E-mail between secure servers is perfectly secure (and end-to-end encryption only adds content encryption but keeps the amount of metadata generated the same). The problem is that Google’s email servers are not secure; nor are those of any other email provider. Strictly speaking, not even hosting your own dedicated server somewhere will protect you from these issues.


Uh no it's not perfectly secure because if you don't use e2e encryption you only get opportunistic TLS and you can't control whether your mail will be transported over unencrypted connections. Furthermore, the contents of the email arrives unencrypted at every mail server. So you're basically agreeing with exactly what I said ...


You get the TLS you configure the servers to use and a server that only does opportunistic TLS is certainly not a “secure” server.


A mail server that only talks TLS is not following the SMTP protocol and is not a part of the global system commonly understood with the term e-mail.
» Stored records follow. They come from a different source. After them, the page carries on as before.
UDP-MurNAc biosynthesis, anhMurNAc => UDP-MurNAc (module M00996, partly present)
1. 1,6-Anhydro-N-acetyl-beta-muramate <=> N-Acetylmuramic acid 6-phosphate. ATP + 1,6-Anhydro-N-acetyl-beta-muramate + H2O <=> ADP + N-Acetylmuramic acid 6-phosphate (R12755, EC 2.7.1.170). Catalysed by anhydro-N-acetylmuramic acid kinase: I8E17_21990.
2. N-Acetylmuramic acid 6-phosphate <=> N-Acetylmuramate. Reaction R11785. No gene of this genome is placed on this step.
3. N-Acetylmuramate <=> N-Acetylmuramic acid alpha-1-phosphate. N-Acetylmuramate + ATP <=> N-Acetylmuramic acid alpha-1-phosphate + ADP (R11024, EC 2.7.1.221). Catalysed by N-acetylmuramate 1-kinase: tsaE (I8E17_17115).
4. N-Acetylmuramic acid alpha-1-phosphate <=> UDP-N-acetylmuramate. N-Acetylmuramic acid alpha-1-phosphate + UTP <=> UDP-N-acetylmuramate + Diphosphate (R11025, EC 2.7.7.99). Catalysed by N-acetyl-alpha-D-muramate 1-phosphate uridylyltransferase: I8E17_17110.

C10-C20 isoprenoid biosynthesis, bacteria (module M00364, partly present)
1. Dimethylallyl diphosphate + Isopentenyl diphosphate <=> Geranyl diphosphate. Dimethylallyl diphosphate + Isopentenyl diphosphate <=> Diphosphate + Geranyl diphosphate (R01658, EC 2.5.1.1). Catalysed by farnesyl diphosphate synthase: I8E17_16040.
2. Geranyl diphosphate + Isopentenyl diphosphate <=> trans,trans-Farnesyl diphosphate. Geranyl diphosphate + Isopentenyl diphosphate <=> Diphosphate + trans,trans-Farnesyl diphosphate (R02003, EC 2.5.1.10). Catalysed by farnesyl diphosphate synthase: I8E17_16040.
3. trans,trans-Farnesyl diphosphate + Isopentenyl diphosphate <=> Geranylgeranyl diphosphate. Reaction R02061. No gene of this genome is placed on this step.

Methionine degradation (module M00035, partly present)
1. L-Methionine <=> S-Adenosyl-L-methionine. Orthophosphate + Diphosphate + S-Adenosyl-L-methionine <=> ATP + L-Methionine + H2O (R00177, EC 2.5.1.6). Catalysed by S-adenosylmethionine synthetase: I8E17_00235.
2. S-Adenosyl-L-methionine <=> S-Adenosyl-L-homocysteine. Reaction R04858. No gene of this genome is placed on this step.
3. S-Adenosyl-L-homocysteine <=> L-Homocysteine. S-Adenosyl-L-homocysteine + H2O <=> Adenosine + L-Homocysteine (R00192, EC 3.13.2.1). Catalysed by adenosylhomocysteinase: I8E17_01850, I8E17_17125.
4. L-Serine + L-Homocysteine <=> L-Cystathionine. Reaction R01290. No gene of this genome is placed on this step.

GABA biosynthesis, eukaryotes, putrescine => GABA (module M00135, partly present)
1. Putrescine <=> N-Acetylputrescine. Reaction R01156. No gene of this genome is placed on this step.
2. N-Acetylputrescine <=> N4-Acetylaminobutanal. N-Acetylputrescine + H2O + Oxygen <=> N4-Acetylaminobutanal + Ammonia + Hydrogen peroxide (R04025, EC 1.4.3.4). Catalysed by monoamine oxidase: I8E17_12945.
3. N4-Acetylaminobutanal <=> 4-Acetamidobutanoate. N4-Acetylaminobutanal + NAD+ + H2O <=> 4-Acetamidobutanoate + NADH + H+ (R05050, EC 1.2.1.3). Catalysed by aldehyde dehydrogenase (NAD+): I8E17_20605, I8E17_28380, I8E17_31660.
4. 4-Acetamidobutanoate <=> 4-Aminobutanoate. Reaction R01987. No gene of this genome is placed on this step.

Glycogen degradation, glycogen => glucose-6P (module M00855, partly present)
1. Starch <=> D-Glucose 1-phosphate. Starch + Orthophosphate <=> Amylose + D-Glucose 1-phosphate (R02111, EC 2.4.1.1). Catalysed by glycogen phosphorylase: I8E17_13200; glycogen debranching enzyme: glgX (I8E17_13225).
2. D-Glucose 1-phosphate <=> D-Glucose 6-phosphate (R08639, EC 5.4.2.2). Catalysed by phosphoglucomutase: I8E17_13220.

Hydroxyproline degradation, trans-4-hydroxy-L-proline => 2-oxoglutarate (module M00948, partly present)
1. Hydroxyproline <=> cis-4-Hydroxy-D-proline. Reaction R03296. No gene of this genome is placed on this step.
2. cis-4-Hydroxy-D-proline <=> 1-Pyrroline-4-hydroxy-2-carboxylate. Reaction R11428. No gene of this genome is placed on this step.
3. 1-Pyrroline-4-hydroxy-2-carboxylate <=> 2,5-Dioxopentanoate. 1-Pyrroline-4-hydroxy-2-carboxylate + H2O <=> 2,5-Dioxopentanoate + Ammonia (R02280, EC 3.5.4.22). Catalysed by 1-pyrroline-4-hydroxy-2-carboxylate deaminase: I8E17_25775.
4. 2,5-Dioxopentanoate <=> 2-Oxoglutarate. 2,5-Dioxopentanoate + NADP+ + H2O <=> 2-Oxoglutarate + NADPH + H+ (R00264, EC 1.2.1.26, 1.2.1.3). Catalysed by aldehyde dehydrogenase (NAD+): I8E17_20605, I8E17_28380, I8E17_31660; 2,5-dioxopentanoate dehydrogenase: I8E17_14015.

Aerobactin biosynthesis, lysine => aerobactin (module M00918, partly present)
1. L-Lysine <=> N6-Hydroxy-L-lysine. L-Lysine + Oxygen + NADPH + H+ <=> N6-Hydroxy-L-lysine + NADP+ + H2O (R00448, EC 1.14.13.59). Catalysed by lysine N6-hydroxylase: I8E17_23715.
2. N6-Hydroxy-L-lysine <=> N6-Acetyl-N6-hydroxy-L-lysine. Acetyl-CoA + N6-Hydroxy-L-lysine <=> CoA + N6-Acetyl-N6-hydroxy-L-lysine (R03168, EC 2.3.1.102). Catalysed by acetyl CoA:N6-hydroxylysine acetyl transferase: I8E17_23700.
3. N6-Acetyl-N6-hydroxy-L-lysine + Citrate <=> N2-Citryl-N6-acetyl-N6-hydroxy-L-lysine. Reaction R10090. No gene of this genome is placed on this step.
4. N2-Citryl-N6-acetyl-N6-hydroxy-L-lysine <=> Aerobactin. Reaction R10091. No gene of this genome is placed on this step.
148. AM1ALCSitr
   AM1AL (cyclosporine) [cytoplasm] ⇌ AM1AL (cyclosporine) [endoplasmic_reticulum]

149. Formation of AM1A-cyclosporine in hepatocytes
   AM1AL (cyclosporine) + NADPH + Oxygen → AM1A (cyclosporine) + H2O + NADP+  (endoplasmic_reticulum)
   Note: Christians et al. (1991e) proposed a metabolic pathway after metabolism of cyclosporin metabolites with a defined structure by human liver microsomes, identification of the metabolites generated ; further metabolism of these isolated metabolites. 1986). It consists of four main branches originating from metabolites AM l, AM9, AM lc ; AM4N of which AM 1, AM9 ; AM4N are considered to be first generation metabolites, originating directly from cyclosporin. One proton added to product sdie for element & charge balance.

150. AM1ACSitr
   AM1A (cyclosporine) [endoplasmic_reticulum] ⇌ AM1A (cyclosporine) [cytoplasm]

151. Demethylation of AM1A to AM1A4N in hepatocytes
   S-Adenosyl-L-Homocysteine + AM1A (cyclosporine) + H+ → AM1A4N (cyclosporine) + S-Adenosyl-L-Methionine  (cytoplasm)
   Note: Christians et al. (1991e) proposed a metabolic pathway after metabolism of cyclosporin metabolites with a defined structure by human liver microsomes, identification of the metabolites generated ; further metabolism of these isolated metabolites. 1986). It consists of four main branches originating from metabolites AM l, AM9, AM lc ; AM4N of which AM 1, AM9 ; AM4N are considered to be first generation metabolites, originating directly from cyclosporin. One proton added to reactant side for element & charge balance.

152. Efflux of AM1A4N-cyclosporine into bile
   AM1A4N (cyclosporine) [cytoplasm] + ATP [cytoplasm] + H2O [cytoplasm] → ADP [cytoplasm] + AM1A4N (cyclosporine) [extracellular] + H+ [cytoplasm] + Orthophosphate [cytoplasm]
   Evidence: PMID 9626758
   Note: No transport protein has been identified. Hepatic ABCB1 transporter is inhibited by cyclosporine. In rat studies,  Cyclosporine A entered hepatocytes by passive diffusion ; was secreted by p-glycoprotein (PMID: 9626758).

153. Formation of 3-methoxy-acetaminophen in hepatocytes
   3-hydroxy-acetaminophen + S-Adenosyl-L-Methionine → 3-methoxy-acetaminophen + S-Adenosyl-L-Homocysteine + H+  (cytoplasm)
   Evidence: PMID 12211390
   Note: Provison of methyl group by SAM. The methyl group of the thiomethyl derivatives originated from methionine in a reaction system believed to involve cysteine conjugate-lyase ; the thiomethyl shunt. Methionine acts as methyl group donor via SAM (PMID: 12211390). One proton added to product side for element & charge balance.

154. 3MEACMPitr
   3-methoxy-acetaminophen [cytoplasm] ⇌ 3-methoxy-acetaminophen [endoplasmic_reticulum]

155. Glucuronidation of 3-methoxy-acetaminophen in hepatocytes, EC 2.4.1.17
   3-methoxy-acetaminophen + S-Adenosyl-L-Homocysteine + Uridine-5'-Diphosphate-Glucuronate → S-Adenosyl-L-Methionine + glucuronide-conjugate of 3-methoxy-acetaminophen + Uridine Diphosphate  (endoplasmic_reticulum)
   Genes: (UGT1A9) or UGT1A6 or (UGT1A1)
   Note: A comparison has been made of the urinary metabolites of volunteers who had taken therapeutic doses of paracetamol with those of persons who had taken an overdose in an attempt to highlight the metabolic changes associated with massive doses. The urinary metabolites after a therapeutic dose of paracetamol were identified as free paracetamol, paracetamol sulphate, 3-hydroxy-paracetamol-3-sulphate, 3-methoxy-paracetamol sulphate, paracetamol glucuronide, 3-methoxy-paracetamol glucuronide, paracetamol 3-cysteine conjugate ; paracetamol 3-mercapturate. Demethylation mechanism added for element & c
Cardiolipin Biosynthesis CL(13:0/i-13:0/16:0/a-25:0) (PW273231)

Organism: Mus musculus
Category: Metabolic
Propagated by homology from PW198738

Summary
Cardiolipin (CL) is an important component of the inner mitochondrial membrane where it constitutes about 20% of the total lipid composition. It is essential for the optimal function of numerous enzymes that are involved in mitochondrial energy metabolism (Wikipedia). Cardiolipin biosynthesis occurs mainly in the mitochondria, but there also exists an alternative synthesis route for CDP-diacylglycerol that takes place in the endoplasmic reticulum. This second route may supplement this pathway. All membrane-localized enzymes are coloured dark green in the image. First, dihydroxyacetone phosphate (or glycerone phosphate) from glycolysis is used by the cytosolic enzyme glycerol-3-phosphate dehydrogenase [NAD(+)] to synthesize sn-glycerol 3-phosphate. Second, the mitochondrial outer membrane enzyme glycerol-3-phosphate acyltransferase esterifies an acyl-group to the sn-1 position of sn-glycerol 3-phosphate to form 1-acyl-sn-glycerol 3-phosphate (lysophosphatidic acid or LPA). Third, the enzyme 1-acyl-sn-glycerol-3-phosphate acyltransferase converts LPA into phosphatidic acid (PA or 1,2-diacyl-sn-glycerol 3-phosphate) by esterifying an acyl-group to the sn-2 position of the glycerol backbone. PA is then transferred to the inner mitochondrial membrane to continue cardiolipin synthesis. Fourth, magnesium-dependent phosphatidate cytidylyltransferase catalyzes the conversion of PA into CDP-diacylglycerol. Fifth, CDP-diacylglycerol--glycerol-3-phosphate 3-phosphatidyltransferase synthesizes phosphatidylglycerophosphate (PGP). Sixth, phosphatidylglycerophosphatase and protein-tyrosine phosphatase dephosphorylates PGP to form phosphatidylglycerol (PG). Last, cardiolipin synthase catalyzes the synthesis of cardiolipin by transferring a phosphatidyl group from a second CDP-diacylglycerol to PG. It requires a divalent metal cation cofactor.
Soybean_GSMM (LucianaMartins26/DielModels): costunolide biosynthesis
Organism: an organism or community that the file does not name
6 reactions and 7 genes.
The model file names no subsystems; reactions are grouped by the subsystem or pathway that their identifiers have in BiGG, VMH, KEGG or MetaCyc.

1. germacrene A acid 6-hydroxylase (RXN-15458_c)
   germacra-1(10),4,11(13)-trien-12-oate + NADPH + oxygen + H+ -> 6α-hydroxy-germacra-1(10),4,11(13)-trien-12-oate + NADP+ + H2O  (cytosol)
   Genes: GN7V-45932 or GN7V-55678 or GN7V-48277 or GN7V-48017 or GN7V-66513 or GN7V-67036

2. RXN-15459_c
   6α-hydroxy-germacra-1(10),4,11(13)-trien-12-oate + H+ -> (+)-costunolide + H2O  (cytosol)

3. germacrene A alcohol dehydrogenase (RXN-8970_c)
   germacra-1(10),4,11(13)-trien-12-al + NADP+ + H2O -> germacra-1(10),4,11(13)-trien-12-oate + NADPH + 2 H+  (cytosol)
   Genes: GN7V-62928

4. germacrene A acid 8-hydroxylase (RXN-15460_c)
   germacra-1(10),4,11(13)-trien-12-oate + NADPH + oxygen + H+ -> 8β-hydroxy-germacra-1(10),4,11(13)-trien-12-oate + NADP+ + H2O  (cytosol)

5. germacrene A alcohol dehydrogenase (RXN-8969_c)
   germacra-1(10),4,11(13)-trien-12-ol + NADP+ -> germacra-1(10),4,11(13)-trien-12-al + NADPH + H+  (cytosol)
   Genes: GN7V-62928

6. (+)-germacrene-A,NADPH:oxygen oxidoreductase (12-hydroxylating) (RXN-8962_c)
   (+)-germacrene A + NADPH + oxygen + H+ -> germacra-1(10),4,11(13)-trien-12-ol + NADP+ + H2O  (cytosol)
   Genes: GN7V-62928
1916232.0 (lanl/friendlyNets): Lipopolysaccharide biosynthesis
Organism: Candidatus Gastranaerophilales bacterium HUM_20
18 reactions and 12 genes.
The model file names no subsystems; reactions are grouped by the subsystem or pathway that their identifiers have in BiGG, VMH, KEGG or MetaCyc.

reaction | equation | compartment | EC | gene rule | PMID
rxn02331_c0: phosphoenolpyruvate:D-arabinose-5-phosphate C-(1-carboxyvinyl)transferase (phosphate-hydrolysing, 2-carboxy-2-oxoethyl-forming) | D-Arabinose5-phosphate + H2O + Phosphoenolpyruvate => 3-Deoxy-D-manno-octulosonate8-phosphate + Phosphate | cytosol | 2.5.1.55, 4.1.2.16 | DAB23651.1 | -
rxn02404_c0: 3-Deoxy-D-manno-octulosonate-8-phosphate 8-phosphohydrolase | H2O + 3-Deoxy-D-manno-octulosonate8-phosphate => Phosphate + KDO | cytosol | 3.1.3.45 | - | -
rxn02405_c0: CTP:3-deoxy-D-manno-octulosonate cytidylyltransferase | KDO + CTP => CMP-KDO + PPi + H+ | cytosol | 2.7.7.38 | DAB20672.1 | -
rxn03439_c0: CMP-3-deoxy-D-manno-oct-2-ulosonate:(KDO)-lipid IVA 3-deoxy-D-manno-oct-2-ulosonate transferase | KDO-lipid IV(A) + CMP-KDO <=> kdo2-lipid iva + CMP + H+ | cytosol | 2.4.99.13 | DAB21277.1 | -
rxn06865_c0: Endotoxin Synthesis (lauroyl transferase) | kdo2-lipid iva + Dodecanoyl-ACP => Lauroyl-KDO2-lipid IV(A) + ACP | cytosol | 2.3.1.-, 2.3.1.241 | - | -
rxn06848_c0: Endotoxin Synthesis (myristoyl transferase) | Lauroyl-KDO2-lipid IV(A) + Myristoyl-ACP => kdo2-lipid a + ACP | cytosol | 2.3.1.- | - | -
rxn03182_c0: CMP-3-deoxy-D-manno-oct-2-ulosonate:lipid IVA 3-deoxy-D-manno-oct-2-ulosonate transferase | CMP-KDO + Lipid IV(A) <=> CMP + H+ + KDO-lipid IV(A) | cytosol | 2.4.99.12 | DAB21277.1 | -
rxn06729_c0: (R)-3-Hydroxytetradecanoly-[acyl-carrier-protein]:UDP-N-acetyl-glucosamine 3-O-(3-hydroxytetradecanoyl)transferase | UDP-N-acetylglucosamine + H+ + HMA => UDP-3-O-(beta-hydroxymyristoyl)-N-acetylglucosamine + ACP | cytosol | 2.3.1.129 | DAB21022.1 or DAB20830.1 | -
rxn03146_c0: UDP-3-O-[(3R)-3-hydroxymyristoyl]-N-acetylglucosamine amidohydrolase | UDP-3-O-(beta-hydroxymyristoyl)-N-acetylglucosamine + H2O <=> Acetate + UDP-3-O-(beta-hydroxymyristoyl)-D-glucosamine | cytosol | 3.5.1.108 | DAB22033.1 | -
rxn06723_c0: (3R)-3-hydroxymyristoyl-[acyl-carrier protein]:UDP-3-O-[(3R)-3-hydroxymyristoyl]-alpha-D-glucosamine N-acetyltransferase | UDP-3-O-(beta-hydroxymyristoyl)-D-glucosamine + HMA => UDP-2,3-bis(3-hydroxytetradecanoyl)glucosamine + ACP | cytosol | 2.3.1.191 | DAB22032.1 | -
rxn03159_c0: UDP-2,3-bis(3-hydroxytetradecanoyl)glucosamine:2,3-bis-(3-hydroxytetradecanoyl)-alpha-D-glucosaminyl-1-phosphate 2,3-bis(3-hydroxytetradecanoyl)-glucosaminyltransferase | UDP-2,3-bis(3-hydroxytetradecanoyl)glucosamine + Lipid X <=> UDP + Lipid A disaccharide | cytosol | 2.4.1.182 | DAB24690.1 | -
rxn03181_c0: ATP:2,3,2',3'-tetrakis(3-hydroxytetradecanoyl)-D-glucosaminyl-beta-D-1,6-glucosaminyl-alpha-phosphate 4-O'-phosphotransferase | Lipid A disaccharide + ATP => Lipid IV(A) + ADP + H+ | cytosol | 2.7.1.130 | DAB22940.1 | -
rxn03130_c0: UDP-2,3-bis[(3R)-3-hydroxymyristoyl]-alpha-D-glucosamine 2,3-bis[(3R)-3-hydroxymyristoyl]-beta-D-glucosaminyl 1-phosphate phosphohydrolase | H2O + UDP-2,3-bis(3-hydroxytetradecanoyl)glucosamine => 2 H+ + UMP + Lipid X | cytosol | 3.6.1.54 | DAB24691.1 | -
rxn03917_c0: D-glycero-beta-D-manno-heptose-7-phosphate aldose-ketose-isomerase | Sedoheptulose7-phosphate => D-Glycero-D-manno-heptose7-phosphate | cytosol | 5.3.1.28 | - | -
rxn03918_c0: ATP:D-glycero-beta-D-manno-heptose 7-phosphate 1-phosphotransferase | D-Glycero-D-manno-heptose7-phosphate + ATP => D-Glycero-D-manno-heptose1-7-bisphosphate + ADP + H+ | cytosol | 2.7.1.167 | DAB20815.1 or DAB22031.1 or DAB20815.1 or DAB22031.1 | -
rxn03919_c0: D-glycero-beta-D-manno-heptose 1,7-bisphosphate 7-phosphohydrolase | H2O + D-Glycero-D-manno-heptose1-7-bisphosphate => Phosphate + D-Glycero-D-manno-heptose1-phosphate | cytosol | 3.1.3.82 | - | -
rxn03916_c0: ATP:D-glycero-beta-D-manno-heptose 1-phosphate adenylyltransferase | D-Glycero-D-manno-heptose1-phosphate + ATP => ADP-D-glycero-D-manno-heptose + PPi | cytosol | 2.7.7.70 | DAB20815.1 or DAB22031.1 or DAB20815.1 or DAB22031.1 | -
rxn03511_c0: ADP-D-glycero-D-manno-heptose 6-epimerase | ADP-D-glycero-D-manno-heptose => ADP-L-glycero-D-manno-heptose | cytosol | 5.1.3.20 | - | -

Genes: DAB22940.1, DAB23651.1, DAB20815.1, DAB22031.1, DAB24690.1, DAB22032.1, DAB22033.1, DAB20672.1, DAB21277.1, DAB21022.1, DAB20830.1, DAB24691.1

Maybe it would be a great idea to migrate the whole world to such a configuration, but in practice it wouldn't give me much confidence. If my server A hands something off to B for it to be delivered to C, then I have no control over whether the link between B and C is secured, so e2e is the only way to be sure.


No, it's not about rejecting email as a secure medium. It's about denying Google access to the contents of emails I sent to people with mailboxes on their system.


So why single out GMail? Why not worry about Hotmail, Yahoo? How about $LOCAL_ISP_UNDER_GOVERNMENT_SURVEILANCE?